* YOUR INSTRUCTIONS
Please set down, exactly, the line with "1-(2-carboxyphenylamino)-1-deoxy-D-ribulose 5-phosphate +" and all lines that follow it through the end of the records below.

(Excerpts from a dataset)
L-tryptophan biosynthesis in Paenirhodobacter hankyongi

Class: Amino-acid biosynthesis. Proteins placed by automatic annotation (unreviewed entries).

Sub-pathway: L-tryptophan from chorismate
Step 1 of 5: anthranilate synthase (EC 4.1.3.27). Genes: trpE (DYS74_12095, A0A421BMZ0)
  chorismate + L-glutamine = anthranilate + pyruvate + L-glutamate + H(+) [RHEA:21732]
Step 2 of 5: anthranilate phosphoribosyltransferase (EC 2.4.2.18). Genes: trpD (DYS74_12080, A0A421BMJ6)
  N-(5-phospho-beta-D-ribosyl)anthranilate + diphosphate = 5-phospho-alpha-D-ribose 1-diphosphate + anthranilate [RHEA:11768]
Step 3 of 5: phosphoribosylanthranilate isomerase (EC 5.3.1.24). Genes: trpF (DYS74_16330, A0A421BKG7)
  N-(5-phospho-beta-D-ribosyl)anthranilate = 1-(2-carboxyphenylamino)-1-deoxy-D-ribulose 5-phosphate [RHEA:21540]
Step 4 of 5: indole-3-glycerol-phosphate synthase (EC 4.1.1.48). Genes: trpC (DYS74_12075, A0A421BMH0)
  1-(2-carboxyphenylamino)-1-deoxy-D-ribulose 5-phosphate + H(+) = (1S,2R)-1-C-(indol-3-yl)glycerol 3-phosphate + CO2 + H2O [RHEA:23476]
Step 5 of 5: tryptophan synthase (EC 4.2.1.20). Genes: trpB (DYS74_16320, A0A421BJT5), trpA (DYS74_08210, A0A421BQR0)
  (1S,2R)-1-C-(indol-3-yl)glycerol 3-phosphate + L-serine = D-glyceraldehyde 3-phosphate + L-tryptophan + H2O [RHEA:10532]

* OUTPUT OF THE TASK
  1-(2-carboxyphenylamino)-1-deoxy-D-ribulose 5-phosphate + H(+) = (1S,2R)-1-C-(indol-3-yl)glycerol 3-phosphate + CO2 + H2O [RHEA:23476]
Step 5 of 5: tryptophan synthase (EC 4.2.1.20). Genes: trpB (DYS74_16320, A0A421BJT5), trpA (DYS74_08210, A0A421BQR0)
  (1S,2R)-1-C-(indol-3-yl)glycerol 3-phosphate + L-serine = D-glyceraldehyde 3-phosphate + L-tryptophan + H2O [RHEA:10532]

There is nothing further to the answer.